My 3 stepchildren are "sick" every day...they have been "sick" for years...Fact is, they aren't really sick...Headaches, stomachaches, dry skin, rashes (where there are no rashes to be seen), sore throats, earaches, so forth and so on...It's always something. They have no tolerance for pain at all and all of them request pills or syrups every day and have since I met them almost 5 years ago. Two of the 3 literally get off of the school bus everyday and come straight to my office asking for pills for different ailments...ailments for which there are no obvious symptoms...I've taken them to doctors who could find nothing wrong...and I've had it...In the last 3 days all 3 of my stepchildren have had incredible fake or self inflicted illnesses...Yesterday my SS11 missed the bus because he claimed his legs were paralyzed and he couldn't get out of bed...He was rubbing his legs blaming his paralyzation on a sore throat he has been claiming to have for a week now.
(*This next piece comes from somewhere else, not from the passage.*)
Column: 41467_2025_67154_MOESM2_ESM.xlsx-Supplementary_Data_5-Unnamed_1
Genes (1834): ABCA5 ABCB8 ABHD13 ABHD17B ABHD2 ABHD3 ABR ABRACL ABRAXAS1 ACAA2 ACACA ACAD11 ACAT2 ACD ACKR3 ACLY ACOT13 ACOT8 ACP2 ACSL1 ACSL6 ACTR1A ACVR2B ADA ADAMTS1 ADAMTS3 ADAMTS6 ADAMTS7 ADAR ADAT1 ADCK1 ADCYAP1R1 ADGRB3 ADGRL3 ADNP ADRM1 ADSS1 AEBP2 AGO1 AGPAT2 AGTRAP AHCYL1 AIMP2 AK4 AKAP8L AKR1A1 AKT2 ALCAM ALDH7A1 ALDOC ALKBH2 AMER2 AMOTL1 AMPH ANAPC15 ANAPC2 ANAPC7 ANGPT1 ANK2 ANKRD12 ANKRD13B ANKRD18B ANKRD29 ANKRD6 ANLN ANOS1 ANTXR2 ANXA5 AP1G1 AP2A2 AP3S2 APBB2 APC APCDD1 APEX1 APOLD1 APPBP2 APRT ARB2A AREL1 ARFGAP3 ARG2 ARGLU1 ARHGAP11A ARHGAP11B ARHGAP18 ARHGEF11 ARHGEF18 ARID3A ARID4A ARK2C ARL2 ARL4A ARL6IP1 ARL8A ARLN ARMCX1 ARMH4 ARPC1B ARPC3 ARRDC3 AS3MT ASAP2 ASB8 ASCL1 ASF1B ASGR1 ASL ASPM ASRGL1 ASTN1 ASXL3 ATF3 ATG13 ATG4D ATIC ATOX1 ATP11A ATP11C ATP2B1 ATP5MC2 ATP6V0A2 ATP6V0E2 ATP9A ATPSCKMT ATRNL1 ATXN7L1 AURKA AURKB AUTS2 AXIN2 AZI2 B2M B3GALNT2 BAG2 BAHD1 BAIAP2 BASP1 BAZ1A BBLN BCAR1 BCAT1 BCAT2 BCHE BCKDHB BCL7C BDH2 BEX1 BIRC5 BLM BLTP3B BLVRA BLVRB BMERB1 BMP2K BNIP3 BPHL BPNT2 BRD8 BSCL2 BTBD17 BTF3 BTG3 BUB1 BUB1B BUB3 BUD31 BZW2 C11orf58 C12orf57 C12orf76 C14orf132 C18orf32 C1GALT1C1 C1QTNF4 C1orf54 C2orf69 C5orf15 C8orf58 CABLES2 CACHD1 CACNA1A CACNG7 CADM1 CADPS2 CALD1 CALM2 CAMK1 CAMK2N1 CAPN2 CAPN7 CARF CARHSP1 CARMIL1 CASP8AP2 CASTOR2 CASZ1 CBR4 CBX6 CCDC102A CCDC107 CCDC144A CCDC148 CCDC152 CCDC18 CCDC25 CCDC30 CCDC57 CCDC80 CCDC88A CCDC88C CCDC91 CCN1 CCNA1 CCNA2 CCNB1 CCNB1IP1 CCNE1 CCNE2 CCNF CCSAP CCT7 CD24 CD46 CD47 CD63 CD82 CD83 CD9 CDC20 CDC25B CDC25C CDC27 CDC73 CDCA2 CDCA3 CDCA7 CDCA7L CDCA8 CDH2 CDH23 CDH8 CDK1 CDK2 CDK2AP2 CDK5RAP2 CDK7 CDKAL1 CDKL5 CDKN2C CDKN2D CDT1 CDYL CENPE CENPF CENPH CENPM CENPN CENPV CEP112 CEP128 CEP290 CEP295 CEP43 CEP55 CEP57L1 CERT1 CFAP263 CFAP276 CFAP68 CFAP92 CFAP97 CFDP1 CHAF1A CHAF1B CHCHD5 CHCHD6 CHEK1 CHEK2 CHLSN CHN1 CHRNA5 CHST11 CHST2 CIB1 CIP2A CITED1 CITED4 CKAP2 CKAP2L CKAP5 CKS1B CKS2 CLCN4 CLDN12 CLDND2 CLINT1 CLK4 CLSTN3 CLTB CLTC CLU CLVS2 CMC1 CMC2 CMTM7 CNDP2 CNFN CNKSR2 CNOT3 CNP CNTN2 COA1 COA6 COCH COIL COL4A1 COL4A2 COL4A5 COL4A6 COLGALT2 COMMD10 COMMD6 COMMD7 COMT COPRS COQ3 COTL1 COX20 COX6B1 COX7C CPE CPNE1 CPSF3 CPVL CRABP1 CRABP2 CRACD CRAT CREB3L4 CREG1 CRIP2 CRK CRMP1 CRNKL1 CROT CRYBG3 CSDE1 CSNK1E CSNK1G1 CSRP2 CST3 CSTF2 CTCF CTDSP2 CTNNA2 CTNNAL1 CTR9 CTSB CTSD CTTNBP2 CTU1 CYP26A1 CYP51A1 CYYR1 DAAM1 DACH1 DARS1 DARS2 DAZAP1 DBF4 DBP DCAKD DCBLD1 DCC DCK DCTN3 DCTN4 DCTN5 DCTPP1 DDAH2 DDB2 DDIT4 DDX17 DDX31 DDX39A DDX3Y DDX5 DENND1B DENND5A DEPDC1 DEPDC1B DERA DGKE DGUOK DHDDS DHRS1 DHRSX DHX15 DHX32 DHX38 DHX40 DIMT1 DIPK2A DLGAP4 DLGAP5 DLL3 DMAC2L DMAP1 DMBX1 DNAJB2 DNAJB9 DNAJC15 DNASE2 DNER DOCK3 DPF1 DPH5 DPPA4 DPY19L1 DPYSL2 DPYSL3 DPYSL5 DR1 DRAP1 DSCC1 DSEL DSG2 DSP DSTN DTWD2 DTX4 DTYMK DUSP18 DUSP3 DUSP4 DUSP5 DUSP6 DUT DYM DYNC1LI1 DYNC2LI1 DYNLT2B DYRK2 DZANK1 DZIP1L E2F1 E2F8 ECI1 ECT2 EDIL3 EEF1A2 EEF1AKMT2 EEF2 EFEMP1 EFNA4 EFNB2 EFS EGR1 EHBP1 EHD1 EIF1AY EIF2B3 EIF2D EIF3E EIF3I EIF3L EIF3M EIF4A1 EIF4EBP1 EIF4EBP3 ELAPOR2 ELAVL3 ELAVL4 ELK1 ELK4 ELMO1 ELOVL2 ELOVL4 ELOVL6 ELP6 EMC10 EMC4 EMID1 EML4 EMP2 EN1 EN2 ENO1 ENOPH1 ENPP2 ENSA EPB41 EPB41L3 EPB41L5 EPDR1 EPHA3 EPHA7 EPHB1 EPHB2 EPHB3 EPM2A EPOR EPS8L1 ERBB4 ERCC6L ERG28 ERICH1 ERP29 ERRFI1 ERV3-1 ESCO2 ESD ESYT1 ETNK1 ETV2 ETV4 ETV6 EVL EXOSC6 EXOSC7 F11R F2R FABP5 FABP7 FADS2 FAHD2B FAM110A FAM111B FAM114A1 FAM162A FAM181A FAM181B FAM20C FAM221A FAM241B FASTKD3 FAT3 FBL FBN1 FBN2 FBRS FBXL13 FBXL17 FBXO21 FBXO3 FBXO5 FBXW5 FCHO2 FDFT1 FDPS FERMT2 FGF12 FGF13 FGF17 FGF19 FGF8 FGF9 FGFBP3 FGFR2 FGFR3 FGFRL1 FHIP2B FHIT FKBP4 FKBP5 FKBP7 FLOT2 FLRT3 FNDC10 FNDC3A FNIP2 FOXA1 FOXB1 FOXM1 FOXN3 FOXO1 FOXP2 FOXRED1 FPGT FRAT2 FRG1 FRRS1L FSCN1 FSIP2 FUT9 FXYD6 FYN FZD2 FZD3 FZD7 FZR1 G2E3 G3BP2 GABPB1 GABRB3 GADD45A GADD45G GALNT10 GAMT GAP43 GAS2L3 GAS6 GATM GBE1 GBX2 GCHFR GCNT2 GDI2 GEMIN5 GFRA1 GINS2 GIPC1 GLB1L GLI1 GLI4 GLIPR2 GLRX5 GMPS GNAO1 GNAQ GNB4 GNG11 GNG12 GNG2 GNG5 GNL3 GOLT1B GOT1 GPAA1 GPANK1 GPAT4 GPATCH4 GPC2 GPR153 GPR161 GPS2 GPX3 GRAMD1B GREB1 GRID2 GRIN2A GRIP2 GSE1 GSN GSX1 GTF2E2 GTF2F2 GTF2H5 GTPBP3 GTSE1 GUCY1A2 GUSB GYS1 H1-10 H1-2 H1-3 H1-4 H1-5 H2AC11 H2AC12 H2AC15 H2AC17 H2AC20 H2AC21 H2AC4 H2AC6 H2AC8 H2AX H2BC15 H2BC18 H2BC4 H2BC5 H2BC7 H2BC8 H2BC9 H3-3A H3C10 H3C11 H3C2 H3C4 H3C6 H3C7 H3C8 H4C11 H4C15 H4C3 H4C4 H4C5 H4C8 H4C9 HABP4 HACD1 HACL2 HAGHL HAUS1 HAUS4 HBEGF HDAC11 HDAC2 HDAC9 HDGFL3 HEBP1 HECTD2 HECW2 HELLS HERPUD2 HES5 HEY2 HILPDA HJURP HK2 HLA-A HLA-B HLA-C HLA-E HMCES HMGA1 HMGB1 HMGN2 HMGN3 HMOX2 HNRNPA1 HNRNPA2B1 HNRNPF HNRNPH2 HNRNPUL2 HOMER3 HP1BP3 HPRT1 HS1BP3 HSCB HSDL1 HSDL2 HSP90AB1 HSP90B1 HSPA1A HSPB1 HSPD1 HSPE1 HUNK HYI ICA1 ID2 ID3 IDH2 IDS IFITM2 IFITM3 IFRD1 IFT27 IGBP1 IGDCC4 IGF1R IGF2BP2 IGF2BP3 IGFBP2 IGFLR1 IGSF9 IKBIP IKZF1 IL17RD IMMP2L INAFM1 INCENP ING3 INPP5B INTS15 INTS9 IPO4 IQCB1 IRAK1BP1 IRF2BP1 IRF2BP2 IRF2BPL IRX5 ISCA2 ITGAE IVNS1ABP JADE1 JAM3 JPT1 JUND JUP KANTR KATNA1 KCNG1 KCNJ6 KCNK10 KCNQ3 KCTD1 KHDRBS2 KHDRBS3 KIAA1549L KIF11 KIF14 KIF15 KIF18A KIF18B KIF1B KIF20A KIF20B KIF21A KIF22 KIF23 KIF26A KIF2C KIF3C KIF4A KIF5B KIFC1 KIRREL2 KIT KITLG KLF13 KLF6 KLF7 KLHL14 KMT5A KMT5B KMT5C KNL1 KNOP1 KPNA2 KPNB1 KRABD5 KREMEN1 LACTB LAMA1 LAPTM4A LBR LDHA LDHB LEF1 LENG8 LEPROT LETMD1 LGALSL LHFPL5 LIMCH1 LIMD2 LIN28A LIX1 LMAN2 LMBRD1 LMO1 LMO3 LNPK LOC122455342 LOC728392 LONRF1 LONRF2 LOX LOXL3 LRBA LRIF1 LRPAP1 LRRC10B LRRC20 LRRC4C LRRCC1 LRRFIP2 LRRN3 LSM2 LSM6 LTA4H LY6E LYPD6 LZTFL1 MAB21L1 MAB21L2 MACIR MACROH2A2 MAD2L1 MAF MAFG MAGED1 MAGI1 MAGI3 MAGOHB MALT1 MANBA MANEA MANEAL MAP1A MAP1B MAP1LC3A MAP2 MAP3K2 MAP3K8 MAP7 MAPDA MAPK1 MAPK11 MAPKAPK3 MAPKAPK5 MAPT MARCHF9 MARCKS MARS2 MASP1 MASTL MBD4 MBNL2 MCAM MCCC2 MCM10 MCM2 MCM3 MCM4 MCM5 MCM6 MCM7 MCRS1 MCU MDC1 MDH1 MDN1 MECOM MED13 MED18 MED21 MED23 MED29 MEF2C MEGF10 MEGF8 MEIOB MEIS2 MEIS3 MELK MEST METRN METTL1 METTL15 METTL9 MEX3B MFGE8 MFSD2A MGMT MIGA1 MIS18BP1 MIX23 MKI67 MKKS MLEC MLLT11 MMP16 MORN4 MPC1 MRPL10 MRPL27 MRPL30 MRPL34 MRPL43 MRPL52 MRPS15 MRS2 MSH6 MSI2 MSRB2 MSRB3 MSTO1 MSX1 MT2A MTAP MTCH1 MTG1 MTR MTUS1 MVB12B MVK MXD3 MXI1 MXRA8 MYBL1 MYBPC1 MYCL MYCN MYL6B MYO10 MYO1B NAA38 NAALAD2 NACA NADK2 NAGA NALF1 NAP1L1 NAPA NASP NAV1 NAV3 NAXE NBEA NCAN NCAPG NCAPH NCKAP5 NDC80 NDN NDNF NDST3 NDUFA3 NDUFA6 NDUFAF2 NDUFAF8 NDUFB4 NDUFS5 NEBL NECTIN1 NEDD9 NEFM NEK10 NEK2 NEK6 NEK9 NELFCD NELL2 NES NET1 NFIL3 NFYC NGFR NHERF2 NHSL1 NHSL3 NICOL1 NINL NIPSNAP1 NIPSNAP3A NKX2-2 NKX6-2 NLGN1 NME5 NNAT NOA1 NOL4L NOPCHAP1 NOTCH1 NPAS3 NPC2 NPM1 NPM3 NPTX1 NPY NQO1 NR2C2AP NR2F1 NR2F2 NR2F6 NRBP1 NREP NSG1 NSMCE1 NSUN5 NT5DC1 NT5DC2 NT5M NTAQ1 NTN1 NTRK2 NTRK3 NUCKS1 NUDT12 NUDT15 NUDT16 NUF2 NUMA1 NUP98 NUSAP1 NVL NXT1 OAF OAT OAZ2 OCEL1 ODF2 OFD1 OGG1 OIP5 OPA1 ORC1 ORMDL2 OS9 OSBP OSBPL1A OSBPL3 OTX1 OTX2 OXR1 P4HA1 PAAF1 PABPC1 PACC1 PACSIN3 PAF1 PAGR1 PAICS PAK3 PALM2AKAP2 PAM PARD6A PARP14 PARPBP PARVA PASK PAWR PAX5 PAX8 PBK PBX3 PBX4 PCBP4 PCDH17 PCDH18 PCDH19 PCDH7 PCDH9 PCDHB2 PCDHB5 PCDHGB6 PCED1A PCGF1 PCGF2 PCMT1 PCNT PCSK1 PCSK5 PDE1B PDE3A PDE5A PDE7A PDE9A PDPN PER1 PFDN2 PFDN4 PFKP PFN2 PGK1 PGM5 PHB2 PHC3 PHF19 PHF20L1 PHGDH PHKB PHLDB2 PHPT1 PIERCE1 PIERCE2 PIF1 PIGL PIGP PIGT PIGX PIK3C2B PIK3R3 PIM3 PIMREG PIP5K1B PITPNA PKDCC PKIB PKP4 PLCB1 PLCB4 PLCG2 PLD3 PLEKHA4 PLEKHG1 PLEKHG3 PLEKHG4B PLEKHH1 PLEKHH2 PLEKHO1 PLIN2 PLIN3 PLK1 PLP1 PLPPR3 PLXNC1 PMAIP1 PMF1 PMS1 PNKD PNMA1 POC1A POLB POLD1 POLD3 POLE POLH POLK POLR2J3 POLR2L POLR3D POMGNT2 POU2F1 POU3F2 POU3F4 PPA1 PPAN PPCDC PPFIA2 PPFIBP1 PPIL6 PPM1L PPP1CB PPP1R1A PPP1R35 PPP2R1B PPP2R3B PPP2R5A PPP2R5C PPP2R5D PPRC1 PRC1 PRCP PRDX1 PRDX4 PREX1 PRICKLE2 PRIMA1 PRKX PRMT1 PRMT8 PROM1 PROX1 PRPF40B PRR11 PRR36 PRR5 PRRT2 PRSS35 PRTFDC1 PRTG PRXL2A PSIP1 PSMC3 PSMD11 PSMD3 PSMD7 PSRC1 PSTK PTAR1 PTCD2 PTCH1 PTCHD1 PTK7 PTMA PTN PTPN11 PTPRM PTS PXK PYCR1 PYCR3 PYGB PYGO1 QKI RAB11B RAB22A RAB30 RAB32 RAB33A RAB3A RAB3IP RAB9B RACGAP1 RACK1 RAD21 RAD50 RAD51 RAD51B RAD51D RAI14 RALGAPA2 RALGDS RALGPS2 RANBP1 RANBP17 RANGAP1 RAP1B RASAL2 RASSF1 RBM24 RBM8A RBP1 RBPMS2 RBSN RCBTB2 RCL1 REEP4 RER1 RETREG2 REX1BD RFC4 RFTN2 RFX3 RFXANK RGS2 RGS20 RGS3 RHBDD3 RHEB RHNO1 RHOB RHOBTB3 RHPN2 RIMS1 RIOK2 RMDN1 RMI2 RNASEH2B RNASEH2C RND3 RNF115 RNF130 RNF152 RNF157 RNF175 RNF24 RNF40 RNPEP ROGDI RORA RPA2 RPA3 RPAIN RPGR RPL10 RPL11 RPL12 RPL15 RPL17 RPL19 RPL22L1 RPL23 RPL24 RPL3 RPL30 RPL31 RPL35 RPL36A RPL37A RPL38 RPL39 RPL39L RPL5 RPL6 RPL7A RPLP0 RPS11 RPS14 RPS17 RPS2 RPS20 RPS25 RPS27 RPS3 RPS4X RPS4Y1 RPS7 RPSA RRBP1 RRM1 RRP15 RSBN1L RSPO1 RSPO3 RTF1 RTKN2 RTL8B RTN4 RTN4RL2 RUNX1T1 S100A13 SAFB2 SALL1 SALL4 SAMD5 SAMTOR SAPCD1 SAPCD2 SAR1B SAT1 SCCPDH SCLT1 SCLY SCN3A SCRG1 SCRN1 SCUBE2 SDC2 SDHAF4 SEC11A SEC11C SEC23A SELENOK SEMA3C SEMA4B SEMA5B SEMA6A SENP6 SEPTIN3 SEPTIN7 SERF2 SERINC2 SERP1 SERP2 SERPING1 SERTAD1 SETBP1 SETD1A SETDB1 SEZ6L2 SF3B1 SFPQ SFRP1 SGF29 SGIP1 SGO1 SGO2 SHC3 SHCBP1 SHH SHMT2 SHROOM3 SKA1 SKA3 SKP2 SLC12A6 SLC16A10 SLC16A2 SLC16A4 SLC16A9 SLC1A5 SLC1A6 SLC25A26 SLC25A29 SLC25A3 SLC25A6 SLC29A3 SLC2A1 SLC35E1 SLC35G2 SLC38A1 SLC38A6 SLC39A3 SLC3A2 SLC44A1 SLC45A3 SLC4A2 SLC4A7 SLC4A8 SLC6A6 SLC7A11 SLCO3A1 SLMAP SMARCC1 SMARCD3 SMC2 SMC4 SMG6 SMIM7 SMOC1 SMTN SMYD5 SNAPIN SNCA SNCAIP SNN SNRNP48 SNRNP70 SNRPA SNRPD1 SNRPE SNRPF SNTB2 SNX2 SNX21 SNX3 SNX30 SNX7 SNX9 SOCS3 SORBS1 SORCS2 SOS2 SOX1 SOX11 SOX12 SOX13 SOX21 SOX3 SOX6 SP2 SP5 SP8 SP9 SPAG1 SPATA13 SPATA33 SPATS2L SPC24 SPC25 SPDL1 SPECC1 SPG21 SPINDOC SPMIP4 SPON1 SPPL3 SPRED1 SPRING1 SPRY1 SPRY2 SPSB4 SPTBN1 SRCAP SREK1 SRGAP1 SRGAP2 SRGAP2C SRM SRRM4 SSNA1 SSX2IP ST3GAL4 ST3GAL6 ST6GAL2 ST6GALNAC3 STAG1 STAM2 STARD13 STAT5B STC1 STC2 STIL STK17A STK26 STK32C STK33 STK35 STRAP STRBP SULF1 SURF1 SVIL SVIP SWT1 SYNGR1 SYP SYT1 SYT14 SYT17 SYT2 SYT4 SYT6 TAB2 TACC3 TAF10 TAFA4 TAGLN2 TAGLN3 TAL2 TANC1 TAOK3 TAPBP TAX1BP1 TBC1D1 TCEAL2 TCEAL3 TCF12 TCF7L1 TCF7L2 TCHP TCTN1 TEAD4 TEDC1 TENM2 TENM3 TENM4 TENT5A TESC TESMIN TFB1M TFDP1 TFDP2 TFPI2 TFPT THEM6 THYN1 TICRR TIMP1 TIMP3 TIPE1 TIPIN TJAP1 TKT TLE1 TLE3 TLE4 TLL1 TLN1 TMA16 TMBIM4 TMCO1 TMCO6 TMED10 TMED9 TMEFF1 TMEM106B TMEM132B TMEM141 TMEM151B TMEM164 TMEM168 TMEM169 TMEM198 TMEM209 TMEM213 TMEM258 TMEM259 TMEM263 TMEM38B TMEM39A TMEM45A TMEM64 TMEM65 TMEM70 TMEM87B TMPO TMSB10 TMSB15A TMTC1 TMTC2 TMX4 TNFAIP8 TNFRSF21 TNNI3 TNPO2 TNRC6C TOMM20 TOP1MT TOP2A TOX TOX2 TP53 TP53BP2 TP53I11 TP53I3 TP53INP1 TPI1 TPX2 TRABD2A TRABD2B TRAF4 TRAIP TRAM1 TRAP1 TRAPPC3 TRAPPC6A TRIB3 TRIM16 TRIM22 TRIM65 TRIM71 TRIM72 TRIOBP TRIP6 TRMT11 TRMT6 TROAP TRRAP TSC1 TSPAN11 TSPAN14 TSPAN17 TSPAN18 TSTD2 TTC1 TTC12 TTC3 TTC39C TTI1 TTK TTLL7 TTR TTYH1 TUBA1A TUBB3 TUBB4B TUBB6 TUT1 TXNDC15 TXNDC17 TXNDC9 TXNIP TYW5 UACA UBALD1 UBALD2 UBAP1 UBC UBE2C UBE2E3 UBE2H UBE2L6 UBE2R2 UBE2Z UBL7 UCHL3 UGP2 UHRF1 ULK2 UNG UPP1 UQCC6 UQCRH URB2 USP13 USP14 USP3 USP32 USP54 UVRAG UXT VAC14 VANGL1 VARS1 VASH1 VAT1 VAT1L VCAN VEGFA VEGFB VGLL3 VIM VKORC1 VPS29 VPS45 VSIG10 WASF3 WDFY2 WDHD1 WDPCP WDR41 WDR47 WEE1 WHAMM WLS WNT2B WNT3 WNT4 WNT7B WRAP53 WRN WSCD1 YDJC YKT6 YWHAB ZBTB16 ZC3H12C ZCCHC7 ZDHHC4 ZFAND3 ZFHX4 ZFP28 ZFP36 ZFP62 ZFPM2 ZGPAT ZIC1 ZIC4 ZIK1 ZKSCAN1 ZKSCAN7 ZMAT1 ZMYM1 ZMYM3 ZMYND19 ZNF184 ZNF22 ZNF232 ZNF25 ZNF280D ZNF302 ZNF326 ZNF367 ZNF397 ZNF420 ZNF423 ZNF43 ZNF430 ZNF431 ZNF433 ZNF443 ZNF462 ZNF491 ZNF503 ZNF506 ZNF511 ZNF532 ZNF558 ZNF562 ZNF573 ZNF580 ZNF593 ZNF649 ZNF695 ZNF696 ZNF717 ZNF726 ZNF730 ZNF738 ZNF76 ZNF766 ZNF771 ZNF785 ZNF823 ZNF836 ZNF85 ZNF880 ZNF91 ZNRF3 ZSCAN16 ZSCAN29 ZSWIM7 ZSWIM9 ZWINT ZYX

DH came through and told him to get up and get ready for school right that minute. The paralyzation disappeared and he could suddenly walk again. It was a miracle, I tell you. I'm at the end of my rope here...

How does a person deal with CONSTANT illnesses? I mean, it's daily...seriously it's every day...I'm to a point where I just want to say "Stop lying!" But it could be a "boy who cried wolf" moment...What if I say that and they are genuinely sick?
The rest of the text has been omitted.